Como o meu colega Bruno Fonseca já noticiou, a Microsoft vai obrigar toda a gente, queira ou não, a atualizar para a versão 25H2 do Windows 11. Ou seja, mais concretamente, a Microsoft quer agora meter machine learning ao barulho para forçar a instalação do Windows 11 25H2 em milhões de computadores.
Isto é muito curioso, porque a mesma empresa que ainda anda a tentar convencer o mundo de que consegue meter ordem no Windows, e que anda a passar um mau bocado em 2026, quer agora confiar uma das partes mais sensíveis do sistema operativo a modelos que ainda são muito… imprevisíveis.
O plano é simples. Atualizar toda a gente, queira ou não!
A lógica da Microsoft é bastante direta e simples. O Windows 11 24H2, pelo menos nas versões Home e Pro, aproxima-se do fim do suporte oficial em outubro de 2026. Como tal, a gigante norte-americana quer começar a empurrar o 25H2 para essas máquinas de forma automática.
Mas, não quer deixar mesmo ninguém para trás, e tendo em conta o historial recente do Windows Update, isso também não tranquiliza ninguém. Sim, os utilizadores podem adiar o reinício ou escolher quando instalar a atualização, mas só até certo ponto. Tens de dar o salto e acabou.
O mais curioso é a confiança absurda na machine learning!
A Microsoft quer usar machine learning para decidir quando um PC está pronto para receber uma atualização importante do sistema operativo. O que é estar pronto? Ninguém sabe. É apenas outra forma de tentar meter inteligência artificial no Windows, com palavreado bonito e tranquilizador.

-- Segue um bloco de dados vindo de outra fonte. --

Genes (235): CAMKK1, MED16, TRMT61A, YBX2, SLC35E4, TTC39C, PANK2, ARSL, NTHL1, IFFO1, IL17RA, MGRN1, SLC4A8, USP31, GOT2, DRD2, HUNK, CDH7, FBXW9, TP53BP1, CAMSAP3, KRT17, SPPL2C, CDCA5, CACNA1G, CANT1, LMNTD2, KLHL42, CREB3L3, SLC35A2, PIANP, INTS6, KCNJ4, DRG1, ZNF814, CDH8, CYGB, RGS6, CORO1C, TUNAR, UBR7, HRH3, ZNF584, PPP5C, KCNG1, EIF3C, B3GAT1, PRIM1, RUSF1, PLD6, HOMER2, TMEM185A, RASD2, HAUS2, DOK6, STK26, USP12, SLC22A17, ABCC1, COX10, NOP56, RBP5, RTBDN, ASPDH, WIZ, ACSL4, L3MBTL1, ABHD12B, ACOT9, ZNF563, CAPN5, POLR2E, MRPL42, DNAL4, SNX32, CELF4, RPAP1, SERGEF, NIPA2, HNRNPL, MAGEC3, ESRP2, C19orf73, CELF6, RHBDL1, PIGT, MTRF1, RTL6, MAPRE2, ARMCX5, RDH13, ME3, ERC1, TEDC2, PALM, DNAJA4, NPTXR, FOXRED2, GPR68, GDPD5, ST8SIA5, NOL4, L1CAM, CCDC47, KREMEN2, RASL11A, C20orf202, MCAT, RAP2A, EFNA2, FTSJ1, CRTC1, TUBG1, BLCAP, ADAMTS8, ARMC6, ALOX15, PRDM15, CERS3, SIAH3, STOML1, MINK1, CMTM4, KANSL2, PDK2, LONP1, TRIB3, DKC1, SEC14L4, ZNF653, PNPLA3, NAPA, CPAP, FAM161B, IPO4, MC1R, KRABD5, DUOX2, SHC2, MINAR1, MPP2, KCNJ14, GDAP1L1, CELF5, LASP1, FOXK2, MYO5B, SLX9, MYO15A, MRPL10, TMEM191B, TSHZ3, TTLL12, COL6A1, TCF25, TAFA5, YWHAB, UQCC1, ZNF219, MOCOS, AHNAK2, SSTR3, GPX2, AKAP10, WARS1, RIT2, MPP3, SLC23A2, BAHD1, DHDH, VPS51, NOG, COG1, ELK3, CCNA1, ZNF134, G6PD, LRP3, SLC37A1, ZNF106, SMARCA1, GH1, GPR162, GAREM1, GAS6, GNA11, NLK, CHM, PSMD12, TRAPPC6B, ATP1A3, TINCR, JOSD1, PANX1, GAS7, ANKRD27, TK1, TIPE1, REPS2, RACGAP1, SLC17A7, GLT1D1, GNS, RHBDL3, GRIN2D, TCEA2, ZC4H2, GSS, ASPHD2, EIF5, ZNF223, CNKSR2, GPRASP3, CORO7, CDC6, EML1, DLEU7, CBLN4, ADCYAP1, CEP170B, PRPSAP1, GPC3, SPIRE2, MBOAT7, CAMKK2, ENO2, ATRN, ZBTB7A, JPH4, SSTR2, MAP1A, IDH3A, C2CD5, RHOT1, PPFIA2
Column: elife-70779-fig8-data2.xlsx-Raw_enrichment_results-Unnamed_900
Caption: of the adjusted p-value of each term. See also Figure 8—source data 1 and **Figure 8—source data 2**  Enrichment results of the genes in the consensus module (colored ‘turquoise’)

Genes (238): WDR4, NOMO3, HS6ST2, MN1, GPR83, FARSA, RAB40B, TM2D3, NAP1L3, RTTN, SLITRK4, CD99L2, EIF4ENIF1, CELF5, SP6, RAE1, ZNF106, DGCR6, SLC35E4, CYGB, RNF34, LPIN2, FZR1, CYTH2, URB1, MAPT, TMEM132D, OPCML, RAB37, PPFIA3, CDK17, RNF24, SNPH, AHNAK2, CARMIL3, CA7, TOX2, ATP2A3, LDHC, EPS8L1, LANCL3, ZFP64, TMX3, ZSCAN1, JAG2, NOL4, NAALAD2, ZW10, C14orf132, LRRC57, BORCS8, MOV10L1, COQ6, GPRASP2, WDR25, CLSTN3, MADCAM1, PKD1, MAP6, RBP5, MAPRE2, FTCD, PTMS, PORCN, CACNG2, SLC6A15, CBARP, EARS2, TOMM34, GH1, ZNF574, ZNF132, RGS9, TUBGCP5, SAFB, CA10, PKNOX1, STK24, CABLES2, TBC1D30, GLTPD2, PLXDC1, SLC25A41, TAC3, CDS2, TBC1D24, ZNF267, MMP24, PAK1, CKMT1B, ADARB1, PGS1, AR, KCTD2, ATP7B, CBX8, TMEM272, MPP1, RTL9, KPNA2, RTBDN, HTR2A, CHAMP1, FHOD3, CSNK2A1, KCNJ14, DGKE, NPIPA7, LHB, MC1R, PIANP, DYM, OCRL, TTPAL, ALKBH5, VPS51, CACNB3, KRT23, FLT3, ANKRD24, WDR24, RAI2, CCDC32, ECSIT, IKBKG, CDH8, MBD1, DNAJA4, MPND, C17orf107, TMEM62, BAG5, BTBD1, IQSEC3, ARIH1, BEAN1, SHF, ARK2C, RBM12, WFDC2, NPTXR, ELFN2, TCF25, G6PC3, TTLL12, LENG9, HOMER3, PLK5, NUP50, MGRN1, CABYR, ANKRD27, CLDN6, SUPT16H, MXRA7, HPRT1, MPPED1, C11orf68, MBTPS2, SCN8A, PPIP5K1, VWA8, GLYR1, GPI, ISLR2, HS3ST3B1, UNC79, CCDC88C, CRABP1, MAP2K4, BCAT1, GMPR2, OSBP2, FBXO33, SAMD14, SLC39A6, LONP1, TDRD12, ATP9A, SVOP, EVL, UBL4A, GNG2, TMEM121B, SLC25A15, SAMM50, SARM1, ADISSP, BEX1, ZNF551, ASIC1, PTHLH, MISP, ARNT2, TUBB3, C17orf75, LRRC4B, RAB15, VSTM2L, HAP1, SLC37A1, PTPRA, P3H3, ARK2N, PIM2, NTN4, DCAF4, SCAF1, MED9, POLR2A, R3HDM4, EPS15L1, STS, HDAC5, ZNF235, SLC7A6, KRABD5, JOSD1, CBX6, BOLA2, WNT5B, ATP8A2, RASSF7, ZSWIM9, DNAL4, PNMA8A, RBFOX2, OPRL1, AP1G2, FBXO27, RASL11A, ZNHIT2, FBXW9, USP22, PSMD11, TGFBR3L, SRXN1, TUBG2
Column: elife-70779-fig8-data2.xlsx-Raw_enrichment_results-Unnamed_901
Caption: of the adjusted p-value of each term. See also Figure 8—source data 1 and **Figure 8—source data 2**  Enrichment results of the genes in the consensus module (colored ‘turquoise’)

O problema é que o Windows já falha sozinho com alguma frequência. Não precisa de uma nova camada de decisão automática em cima.
Infelizmente, a Microsoft parece cada vez mais distante daquilo que os utilizadores realmente querem. As críticas sobem de tom todos os dias.
No fundo, este é o verdadeiro problema. O utilizador normal não quer uma atualização gerida por algoritmos. Não quer sentir que o PC está a ser preparado em silêncio para receber uma nova versão quando alguém em Redmond achar que chegou o momento ideal.
O utilizador quer uma coisa muito mais simples. Um computador estável, previsível e, acima de tudo, respeitado.
O Windows 11 já sofre por parecer demasiado invasivo. Esta decisão só reforça essa ideia. A Apple é muito melhor nesta componente, e agora que o Neo é uma realidade, e já não é preciso ser rico para ter um MacBook, rapidamente o jogo pode mudar.